Considering the motor pattern variance, in human or awake-animal models, it is difficult to understand the role of feedback from oropharyngeal airway regions on the swallow motor pattern from previous work. In particular, separation of volitional factors as well as oral sensory feedback would reveal the influence of sensory feedback from sub-oral (pharyngeal) airway in modulation of the swallow motor pattern. For example, Patterson [17] in an anesthetized opossum model demonstrated significant differences in mylohyoid activation elicited by unilateral and/or bilateral superior laryngeal nerve stimulation compared to solely mechanical stimuli. However, electrical stimulation of the superior laryngeal nerve is a non-natural stimulus that induces swallowing through fixed frequency feedback to the brainstem. An additional complicating factor that makes it difficult to interpret the results of previous work in this area is the reliance on measuring the frequency of occurrence of swallow as the sole outcome. This approach does not acknowledge the complexities in motor drive to various muscles that produce this behavior. Knowledge of the spatiotemporal features of specific musculature activation is important in understanding the functional organization of central control systems that generate complex behaviors [29][32].

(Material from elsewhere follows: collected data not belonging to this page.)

maltase-glucoamylase
Class: enzyme
Family: Glycosidases
Genes: human MGAM; mouse Mgam; rat Mgam

Ligands:
Approved drug: acarbose (inhibitor, inhibition; pKi 7.6-8.1; mouse; PMID 21669536)
Approved drug: miglitol (inhibitor, inhibition; pKi 6.0; human; PMID 20970346)
Approved drug: miglitol (inhibitor, inhibition; pKi 6.0-6.7; mouse; Inhibition across MGAM catalytic subunits; PMID 21669536)
SEPHS2 (Homo sapiens): relations recorded in HumanCyc
The pairs below are inferred automatically from reactions and complexes. Any citations are for those, not for the pair itself.

SEPHS2 catalyses a step that follows the step catalysed by SCLY [PMID 1483038, 15534230, 20164179].
SEPHS2 catalyses a step that precedes the step catalysed by AK1; AK2 [PMID 5484814, 6182143, 15534230]; AK3; AK4; AK5 [PMID 10215863]; AK7; AK8; AMPD1 [PMID 1429593, 9857047, 15534230]; AMPD2 [PMID 1429593, 7646062, 9857047, 15534230, 15646034]; AMPD3 [PMID 1429593, 9857047, 15534230]; NT5C1A [PMID 8967393, 11133996]; NT5C1B [PMID 11690631, 12750059, 15534230]; NT5C2; NT5C3A; NT5E.
LIME1 (Homo sapiens): relations recorded in Comparative Toxicogenomics Database
Pathway Commons computed the links between genes from records about chemicals. Many just mean that two genes share a chemical or a treatment in the cited papers.

LIME1 has its expression controlled by PPARA [PMID 19710929].
LIME1 is affected by N(alpha)-methyl-L-tryptophan [PMID 31054353]; Resveratrol [PMID 23557933]; Selenium [PMID 19244175]; aflatoxin B1 [PMID 21641981, 25378103, 27153756]; aristolochic acid A [PMID 33212167]; benzo[a]pyrene [PMID 26238291]; bisphenol A [PMID 30903817]; caffeine [PMID 35688186]; crocidolite asbestos [PMID 29523930]; cyclosporin A [PMID 25562108]; obeticholic acid [PMID 27939613]; pirinixic acid [PMID 19710929]; sodium arsenite [PMID 34032870]; sunitinib [PMID 31533062]; urethane [PMID 28818685]; valproic acid [PMID 23527032, 29154799].
MNXR195616: 2,4-dioxopentanoate acetylhydrolase

Reaction: acetylpyruvate (MNXM1369321) + H2O (WATER) = H(+) (MNXM1) + pyruvate (MNXM23) + acetate (MNXM26)
Mass and charge balanced.
EC numbers: 3.7.1.5 (acylpyruvate hydrolase); 3.7.1.6 (acetylpyruvate hydrolase)

The same reaction in each source database:
- KEGG R00324 (2,4-dioxopentanoate acetylhydrolase; acetylpyruvate acetylhydrolase): C02132 + H2O <=> Acetate + Pyruvate
- MetaCyc ACETYLPYRUVATE-HYDROLASE-RXN: acetylpyruvate + H2O => pyruvate + acetate + H+
- Rhea 16097: acetylpyruvate + H2O = acetate + pyruvate + H(+)
- SABIO-RK 810: H2O + Acetylpyruvate = Pyruvate + Acetate
Species
- TSC1:TSC2_complex_neuron: symbol csa1842; levels 0-1; hgnc TSC1; Ensembl ENSG00000165699; GeneID 7248; UniProt Q92574 TSC1; hgnc 12362; refseq NM_000368; UniProt P49815 TSC2; Ensembl ENSG00000103197
- mTORC1_complex: symbol csa1849; levels 0-1; GO:0031931; hgnc 24825; refseq NM_022372; GeneID 64223; Ensembl ENSG00000167965; UniProt Q9BVC4 MLST8; hgnc MLST8; Ensembl ENSG00000141564
- GATOR1_complex: symbol csa1855; levels 0-1; GO:0035859; hgnc 24969; refseq NM_006545; Ensembl ENSG00000114388; hgnc NPRL2; GeneID 10641; UniProt Q8WTW4 NPRL2; hgnc 18423
- TSC1:TSC2_complex_neuron: symbol csa1841; levels 0-1; hgnc TSC1; Ensembl ENSG00000165699; GeneID 7248; UniProt Q92574 TSC1; hgnc 12362; refseq NM_000368; UniProt P49815 TSC2; Ensembl ENSG00000103197
- AMPK_complex_neuron: symbol csa1847; levels 0-1; GO:0031588
- mTORC2_complex: symbol csa1848; levels 0-1; GO:0031932; UniProt Q9BPZ7 MAPKAP1; GeneID 79109; hgnc 18752; hgnc MAPKAP1; Ensembl ENSG00000119487; refseq NM_001006617; hgnc 3942
- Calmodulin_complex: symbol csa1844; levels 0-1; Reactome REACT_3178.2; GeneID 801; refseq NM_006888; refseq NM_001363669; UniProt P0DP23 CALM1; hgnc 1442; hgnc CALM1; Ensembl ENSG00000198668
- v-ATPase_complex: symbol csa1853; levels 0-1; GO:0046611
- DDB1:CUL4A_complex: symbol csa1854; levels 0-1; fixed; UniProt Q16531 DDB1; Ensembl ENSG00000167986; refseq NM_001923; hgnc DDB1; hgnc 2717; GeneID 1642; UniProt Q13619 CUL4A; refseq NM_003589
- AMPK_complex_neuron: symbol csa1840; levels 0-1; GO:0031588
- Ragulator:SLC38A9_complex: symbol csa1852; levels 0-1; Ensembl ENSG00000177058; refseq NM_173514; GeneID 153129; hgnc SLC38A9; UniProt Q8NBW4 SLC38A9; hgnc 26907
- sestrin:GATOR2_complex: symbol csa1850; levels 0-1; UniProt P58004 SESN2; refseq NM_031459; hgnc 20746; GeneID 83667; hgnc SESN2; Ensembl ENSG00000130766
- UBE2N:UBE2V1_complex: symbol csa1843; levels 0-1; fixed; hgnc UBE2V1; Ensembl ENSG00000244687; GeneID 7335; hgnc 12494; UniProt Q13404 UBE2V1; refseq NM_021988; Ensembl ENSG00000177889; hgnc UBE2N
- UCHL1:PRKN_complex: symbol csa1846; levels 0-1; GeneID 5071; UniProt O60260 PRKN; refseq NM_004562; hgnc 8607; Ensembl ENSG00000185345; hgnc PRKN; Ensembl ENSG00000154277; hgnc 12513
- GATOR2_complex: symbol csa1851; levels 0-1; fixed; GO:0061700
- SESN2: symbol sa11497; levels 0-1; UniProt P58004 SESN2; refseq NM_031459; hgnc 20746; GeneID 83667; hgnc SESN2; Ensembl ENSG00000130766
- caloric_space_restriction_phenotype: symbol sa11488; levels 0-1; fixed; GO:0061433
- NAD(+)_simple_molecule: symbol sa11565; levels 0-1; KEGG C00003; cas 53-84-9; Reactome REACT_5381.1; PubChem 5893; CHEBI:15846; HMDB HMDB0000902
- AMP_simple_molecule: symbol sa11483; levels 0-1; CHEBI:16027; HMDB HMDB0000045; cas 61-19-8; KEGG C00020; PubChem 6083
- RHEB_lysosome: symbol sa11480; levels 0-1; hgnc RHEB; hgnc 10011; Ensembl ENSG00000106615; UniProt Q15382 RHEB; GeneID 6009; refseq NM_005614
- nicotinamide_simple_molecule: symbol sa11571; levels 0-1; cas 98-92-0; CHEBI:17154; PubChem 936; HMDB HMDB0001406; KEGG C00153
- Ca2+_ion: symbol sa11489; levels 0-1; CHEBI:29108
- leucine_simple_molecule: symbol sa11495; levels 0-1; CHEBI:25017
- energy_space_homeostasis_phenotype: symbol sa11461; levels 0-1; fixed; GO:0097009
- arginine_simple_molecule: symbol sa11502; levels 0-1; CHEBI:29016
- PARP1: symbol sa11566; levels 0-1; hgnc PARP1; UniProt P09874 PARP1; Ensembl ENSG00000143799; hgnc 270; refseq NM_001618; GeneID 142
- DDIT4: symbol sa11481; levels 0-1; fixed; hgnc DDIT4; UniProt Q9NX09 DDIT4; Ensembl ENSG00000168209; hgnc 24944; GeneID 54541; refseq NM_019058
- epilepsy,_space_familial_space_focal_phenotype: symbol sa11499; levels 0-1; OMIM:617118; OMIM:617116; OMIM:604364
- mitochondrial_space_dysfunction_phenotype: symbol sa11578; levels 0-1; GO:0010823
- GSK3B: symbol sa11474; levels 0-1; fixed; hgnc GSK3B; GeneID 2932; Ensembl ENSG00000082701; hgnc 4617; UniProt P49841 GSK3B; refseq NM_001146156
- STK11_acetylated: symbol sa11580; levels 0-1; fixed; Ensembl ENSG00000118046; hgnc STK11; hgnc 11389; GeneID 6794; UniProt Q15831 STK11; refseq NM_000455
- Akt_space_pathway_phenotype: symbol sa11493; levels 0-1; GO:0043491
- DDIT4_phosphorylated: symbol sa11470; levels 0-1; hgnc DDIT4; UniProt Q9NX09 DDIT4; Ensembl ENSG00000168209; hgnc 24944; GeneID 54541; refseq NM_019058
- ROS_simple_molecule: symbol sa11575; levels 0-1; fixed; CHEBI:26523
- PRKN_neuron: symbol sa11482; levels 0-1; fixed; GeneID 5071; UniProt O60260 PRKN; refseq NM_004562; hgnc 8607; Ensembl ENSG00000185345; hgnc PRKN
- PRKN_neuron: symbol sa11464; levels 0-1; fixed; GeneID 5071; UniProt O60260 PRKN; refseq NM_004562; hgnc 8607; Ensembl ENSG00000185345; hgnc PRKN
- resveratrol_drug: symbol sa11641; levels 0-1; fixed; CHEBI:45713
- RPS6KB1_phosphorylated: symbol sa11473; levels 0-1; hgnc 10436; UniProt P23443 RPS6KB1; GeneID 6198; Ensembl ENSG00000108443; hgnc RPS6KB1; refseq NM_003161
- CAMKK2: symbol sa11486; levels 0-1; hgnc 1470; refseq NM_172226; GeneID 10645; UniProt Q96RR4 CAMKK2; hgnc CAMKK2; Ensembl ENSG00000110931
- NAMPT: symbol sa11568; levels 0-1; fixed; hgnc NAMPT; hgnc 30092; UniProt P43490 NAMPT; GeneID 10135; refseq NM_182790; Ensembl ENSG00000105835
- PHLPP1: symbol sa11491; levels 0-1; hgnc 20610; Ensembl ENSG00000081913; hgnc PHLPP1; refseq NM_194449; UniProt O60346 PHLPP1; GeneID 23239
- AKT1_phosphorylated: symbol sa11475; levels 0-1; fixed; GeneID 207; hgnc 391; hgnc AKT1; refseq NM_005163; UniProt P31749 AKT1; Ensembl ENSG00000142208
- parthanatos_phenotype: symbol sa11576; levels 0-1; GO:0070266
- amino_space_acids_simple_molecule_neuron: symbol sa11501; levels 0-1; CHEBI:33704
- apoptosis_phenotype: symbol sa11577; levels 0-1; GO:0006915
- ATP_simple_molecule: symbol sa11465; levels 0-1; CHEBI:15422; PubChem 5957; cas 56-65-5; HMDB HMDB0000538; KEGG C00002
- NAD_space_depletion_phenotype: symbol sa11572; levels 0-1; GO:0019677
- 2''-O-acetyl-ADP-D-ribose_simple_molecule: symbol sa11583; levels 0-1; CHEBI:76279
- glycolysis_phenotype: symbol sa11485; levels 0-1; GO:0045821
- GHRL: symbol sa11468; levels 0-1; fixed; hgnc 18129; Ensembl ENSG00000157017; GeneID 51738; UniProt Q9UBU3 GHRL; refseq NM_016362; hgnc GHRL
- RHEB_lysosome: symbol sa11503; levels 0-1; fixed; hgnc RHEB; hgnc 10011; Ensembl ENSG00000106615; UniProt Q15382 RHEB; GeneID 6009; refseq NM_005614
- catabolism_phenotype: symbol sa11463; levels 0-1; GO:0009056
- amino_space_acids_simple_molecule_lysosome: symbol sa11496; levels 0-1; CHEBI:33704
- UCHL1_neuron: symbol sa11500; levels 0-1; fixed; Ensembl ENSG00000154277; hgnc 12513; UniProt P09936 UCHL1; hgnc UCHL1; GeneID 7345; refseq NM_004181
- STK11: symbol sa11490; levels 0-1; Ensembl ENSG00000118046; hgnc STK11; hgnc 11389; GeneID 6794; UniProt Q15831 STK11; refseq NM_000455
- aging_phenotype: symbol sa11570; levels 0-1; GO:0007568
- MAPK1_phosphorylated_phosphorylated: symbol sa11477; levels 0-1; fixed; Ensembl ENSG00000100030; UniProt P28482 MAPK1; hgnc 6871; GeneID 5594; hgnc MAPK1; refseq NM_002745
- UCHL1_neuron: symbol sa11492; levels 0-1; Ensembl ENSG00000154277; hgnc 12513; UniProt P09936 UCHL1; hgnc UCHL1; GeneID 7345; refseq NM_004181
- NMRK1: symbol sa11569; levels 0-1; fixed; Ensembl ENSG00000106733; UniProt Q9NWW6 NMRK1; GeneID 54981; refseq NM_017881; hgnc 26057; hgnc NMRK1
- autophagy-lysosome_space_system_phenotype: symbol sa11494; levels 0-1; fixed; GO:0006914
- SIRT1: symbol sa11573; levels 0-1; hgnc 14929; GeneID 23411; Ensembl ENSG00000096717; UniProt Q96EB6 SIRT1; refseq NM_012238; hgnc SIRT1
- UCHL1_neuron: symbol sa11471; levels 0-1; fixed; Ensembl ENSG00000154277; hgnc 12513; UniProt P09936 UCHL1; hgnc UCHL1; GeneID 7345; refseq NM_004181
- excitotoxicity_phenotype: symbol sa11574; levels 0-1; fixed; GO:1900451
- PRKN_neuron: symbol sa11484; levels 0-1; fixed; GeneID 5071; UniProt O60260 PRKN; refseq NM_004562; hgnc 8607; Ensembl ENSG00000185345; hgnc PRKN
- PRKN_neuron: symbol sa11476; levels 0-1; fixed; GeneID 5071; UniProt O60260 PRKN; refseq NM_004562; hgnc 8607; Ensembl ENSG00000185345; hgnc PRKN
- nicotinamide_space_riboside_space_(NR)_simple_molecule: symbol sa11567; levels 0-1; fixed; cas 1341-23-7; KEGG C03150; CHEBI:15927; PubChem 439924; HMDB HMDB0000855
- cytosolic_space_calcium_space_ion_space_homeostasis_phenotype: symbol sa11487; levels 0-1; fixed; GO:0051480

We have investigated this issue in an anesthetized, unparalyzed, cat model in which swallow is readily produced by water as well as purely mechanical stimuli applied to the pharynx with virtually no involvement of oral afferents. This model also benefits from a high degree of knowledge of the brainstem control system for behaviors involving respiratory muscles [29], [33][37] We hypothesized that spatiotemporal control of pharyngeal muscles involved in hyoid elevation and pharyngeal constriction would be modifiable based on stimulus modality.


Experiments were performed on six spontaneously breathing adult male cats. The protocol was approved by the University of Florida Intuitional Animal Care and Use Committee (IACUC). The animals were initially anesthetized with sodium pentobarbital (Lundbeck, Inc., Deerfield, IL) (35 mg/kg i.v.); supplementary doses were given as needed. The right femoral artery and vein were cannulated to monitor blood pressure and administer i.v. fluids, respectively. Physiologic levels of end-tidal CO2 (4–4.5%) body temperature, and arterial blood gas composition were continually maintained and monitored.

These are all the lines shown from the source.